Gene lists read by software from the paper's tables and supplementary files (Rummagene). Names were converted to human gene symbols, whatever the organism studied; row order is not kept.
Column: pone.0115913.s011.csv--H0351_2002
Caption: also computed bootstrap ratios for the genes (see Fig. 5, see also S7 and **S8 Tables**)  Brain H0351.2002 DiCA: Bootstrap ratios for the 983 genes. (CSV)  Click here for additional data file
Genes (722): ACAN, ACKR3, ACSM5, ACTL7A, ACVR1C, ADAMDEC1, ADAMTS19, ADAMTS3, ADAMTS5, ADAMTS8, ADCY2, ADCY7, ADD3, ADGRA3, ADGRV1, ADORA2B, ADRA1B, ADRA1D, AGT, AHRR, AIM2, AK4, AKAP14, ALOX5, AMDHD1, ANGPTL1, ANGPTL4, ANK1, ANKRD29, ANKRD6, ANO3, APOC1, APOE, AQP3, AQP4, AQP9, ARHGAP10, ARHGAP9, ARMC12, ASB10, ASB13, ASPA, ATOH7, ATP2B2, ATP2B4, ATP4A, BAIAP3, BATF3, BBOX1, BDH2, BHLHE22, BHLHE40, BICDL2, BIRC3, BMP8A, BMP8B, BMPER, BNIP5, BRINP3, C11orf52, C12orf75, C16orf89, C1QL2, C1QL3, C1R, C20orf173, C4A, CABP7, CACNG5, CALB1, CALCB, CALHM6, CALN1, CAPSL, CARD9, CARTPT, CASP14, CCDC136, CCDC196, CCL1, CCL2, CCL26, CCL3, CCNO, CD24, CD44, CD5, CD53, CDH8, CDH9, CDK2, CDT1, CELF2, CELSR1, CEMIP, CENPF, CENPVL1, CFAP119, CFAP45, CFAP58, CFAP95, CFC1, CFD, CFI, CGB5, CH25H, CHGA, CHI3L1, CHIT1, CHRDL1, CHRNB3, CHST8, CIDEA, CITED1, CLDN10, CLEC18B, CLEC4G, CLMP, CLXN, CMYA5, CNTFR, CNTN5, COCH, COL11A1, COL13A1, COL22A1, COL5A2, COL5A3, COX7A1, CP, CPLX3, CPNE4, CPNE6, CPXM2, CRABP1, CRHBP, CRTAC1, CRYGD, CRYM, CSGALNACT1, CST3, CST5, CTSC, CTSZ, CTXN1, CTXN3, CUX1, CXCL2, DACH1, DACH2, DACT1, DAO, DAPL1, DAW1, DCBLD2, DCSTAMP, DCUN1D2, DDAH1, DIO2, DIRAS3, DMKN, DMP1, DMRT3, DNAH14, DNAJC22, DPF3, DPY19L1, DPYSL3, DQX1, DRD5, DUXA, DYDC2, DZIP1, ECHDC3, ECSCR, EDNRA, EDNRB, EEPD1, EFCC1, EFEMP1, EFHC2, EFHD2, EFNB2, EGF, EGFL6, EGR1, EIF3B, ELMO3, EMILIN2, ENDOU, ENOX1, ENTREP2, EPB41, ERICH5, ESRRA, ESRRB, ESRRG, ETNPPL, ETV1, EXPH5, EXTL2, EYA2, EYA4, EZR, FABP6, FABP7, FAH, FAM107A, FAM110A, FAM167A, FAM43A, FCHSD1, FES, FEZF1, FEZF2, FGF13, FGF18, FGF2, FGF9, FGFBP2, FGFR3, FILIP1, FKBP7, FLRT3, FNDC5, FRAT1, FREM3, FRMPD2, FSTL1, FZD8, GABRB1, GABRD, GABRG1, GAL, GALR1, GAS2L3, GBE1, GDF10, GJA1, GLI1, GLI3, GLRA2, GLUD1, GNA14, GNB4, GNG13, GNG2, GOLGA6L1, GPC5, GPD2, GPR15, GPR157, GPR161, GPR183, GPR26, GPRC5D, GPRIN3, GPX3, GRAMD1C, GRIA1, GRID2, GSTA5, GSTM5, GULP1, HAPLN4, HBE1, HEPH, HES5, HOMER3, HPR, HR, HRC, HS3ST1, HS6ST3, HSBP1L1, HSD11B1, HSD17B6, HTR2C, ICAM5, IFNLR1, IGFBP2, IGSF3, IL12RB2, IL13RA2, IL17RD, IL20RA, INHBA, INHBB, INSM2, IQCJ, IRAG1, IRF6, IRX2, ISOC1, ITGA11, ITGA4, ITGB4, ITM2A, ITPRIPL1, JDP2, KALRN, KANK4, KCNA1, KCNA3, KCNAB3, KCNC1, KCNC3, KCNC4, KCNG1, KCNH6, KCNIP2, KCNMB2, KCNN3, KCNN4, KCNS1, KCNS2, KCNS3, KCTD4, KDF1, KIF12, KIRREL3, KLHL1, KLK7, KNG1, KRT1, KRT17, KRT31, KRT33A, KRT5, KRTCAP3, LAG3, LAIR2, LAMA2, LAMP5, LCP2, LCT, LDAF1, LGALS1, LGALS2, LGI2, LHX9, LIPC, LIPH, LMOD3, LMTK2, LOC389831, LOXL1, LPAR4, LPL, LRIG1, LRRC10B, LRRC36, LRRC38, LRRC3B, LRRC56, LRRC72, LRRTM1, LUZP1, LXN, LYPD1, LYZL4, MADCAM1, MAGED4B, MAGEL2, MARCHF1, MARCHF3, MARCHF4, MARCO, MCUB, MDGA1, MEIOB, MEP1B, MEPE, MET, METTL21C, METTL24, MGP, MGST1, MICA, MICB, MLC1, MMD, MME, MMP2, MOXD1, MSANTD1, MSC, MT2A, MTCL1, MUCL1, MXRA5, MYBPC1, MYCL, MYH7B, MYL4, NANOS1, NEB, NECAB2, NEDD9, NEFH, NEFL, NEFM, NEK2, NEUROG2, NGEF, NGFR, NKAIN3, NKAIN4, NMNAT3, NOS2, NOX3, NPBWR2, NPFFR2, NPNT, NPPA, NPPC, NPTX2, NPY1R, NR2E1, NR2F2, NRG1, NTN1, NTNG1, NTSR2, NUPR2, NWD2, NXPH3, OAF, OC90, OCA2, OLFML2A, ONECUT2, OPRM1, OR14I1, ORAI1, OSBPL5, OSTN, OXGR1, P2RX6, P2RY1, P2RY2, PAMR1, PARM1, PAX6, PCDH11Y, PCDH12, PCDH17, PCDH19, PCDH20, PCOLCE2, PCP4, PCSK5, PDE6H, PDGFD, PDZRN3, PEG10, PENK, PGCKA1, PHLDA2, PID1, PIP5KL1, PIRT, PIWIL2, PKD2L1, PKIA, PLA2G3, PLAC9, PLAGL1, PLCB1, PLCD4, PLCH1, PLEKHH3, PLIN5, PLK5, PLXDC1, PLXNC1, PMAIP1, PNMT, PODNL1, PON2, PON3, POSTN, PPARGC1A, PPEF1, PPP4R4, PRAG1, PRDM1, PRDM8, PRKCD, PRKCG, PRODH, PRPH, PRSS12, PRSS23, PSG7, PTCHD1, PTER, PTGER4, PTGES, PTGIS, PTGS1, PTGS2, PTH1R, PTPRR, PVALB, PWWP3B, PXDNL, PYDC2, RAB27B, RAB37, RADIL, RADX, RAMP3, RAPSN, RASAL1, RASD2, RASGRF2, RBFOX1, RBP1, RBP4, RCAN2, RCN3, RELN, RET, RGR, RGS1, RGS20, RHBDL3, RHOBTB2, RILP, RIPOR2, RIPOR3, RLBP1, RNF148, RORA, RSPH4A, RSPH9, RTBDN, RTP1, RXFP1, S1PR1, SACK1B, SAMD11, SAMD5, SCEL, SCN1A, SCN1B, SCN3B, SCN4B, SCN5A, SCN7A, SCN9A, SCRT1, SDC4, SDSL, SEL1L3, SELENBP1, SEMA7A, SERINC4, SERPINA3, SFRP2, SGCG, SGO2, SH2D1B, SH3RF1, SHCBP1, SHD, SIDT1, SIGLEC9, SIX3, SIX4, SKAP1, SLA, SLC16A7, SLC17A4, SLC17A6, SLC1A2, SLC1A3, SLC22A9, SLC25A18, SLC26A11, SLC2A12, SLC35F4, SLC39A12, SLC47A1, SLC4A4, SLC67A1, SLC7A11, SLIT1, SLN, SMIM3, SNCG, SNTG2, SOHLH1, SOST, SOWAHA, SOX2, SOX5, SOX9, SP5, SPAG6, SPHKAP, SPINK2, SPMIP2, SPON2, SPTB, SPTSSB, SRL, SRPX, SST, SSTR1, SSTR2, ST6GALNAC2, ST6GALNAC5, ST8SIA4, ST8SIA6, STAC2, STARD5, STC1, STC2, STS, STUM, SULF1, SULF2, SULT2B1, SYN2, SYNE4, SYNPR, SYT10, SYT12, SYT17, SYT2, SYT6, SYTL1, TAFA1, TBC1D26, TCF7L2, TDRD5, TDRD9, TEAD4, TENM2, TESPA1, TFAP2D, TFCP2L1, TGFBI, TGM1, THAP10, THSD7B, TIAM2, TIFA, TIMP1, TINCR, TLE6, TLR4, TMEFF2, TMEM132C, TMEM132E, TMEM145, TMEM176A, TMEM176B, TMEM196, TMEM200A, TMEM215, TMEM233, TMPRSS5, TMT1B, TNF, TNFRSF10C, TNFRSF11A, TNFRSF25, TNN, TNNT1, TNNT2, TP53AIP1, TP53I11, TPBG, TPPP2, TRABD2A, TRIL, TRIM36, TRPC3, TRPM4, TSHZ1, TSHZ2, TSPAN19, TSPAN8, TSPAN9, TTC39A, TTYH1, TUBB2B, TUBB8, UCMA, VAMP1, VAV3, VIPR2, VPS37A, VPS53, VSTM1, VSTM2A, VSTM2B, VWA2, VWA3B, VWDE, VXN, WDR86, WEE2, WFDC1, WFIKKN2, WIF1, WNT3, WNT4, YPEL1, ZBBX, ZC3H12A, ZCCHC12, ZCCHC18, ZFP64, ZFYVE28, ZIC1, ZIC4, ZMAT4, ZNF831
----
Your answer should consist only of the lines above between the line holding "Column: pone.0115913.s011.csv--H0351_2002" and the line holding "Caption: also computed", inclusive, each transcribed exactly.

## [RESPONSE BOX]
Column: pone.0115913.s011.csv--H0351_2002
Caption: also computed bootstrap ratios for the genes (see Fig. 5, see also S7 and **S8 Tables**)  Brain H0351.2002 DiCA: Bootstrap ratios for the 983 genes. (CSV)  Click here for additional data file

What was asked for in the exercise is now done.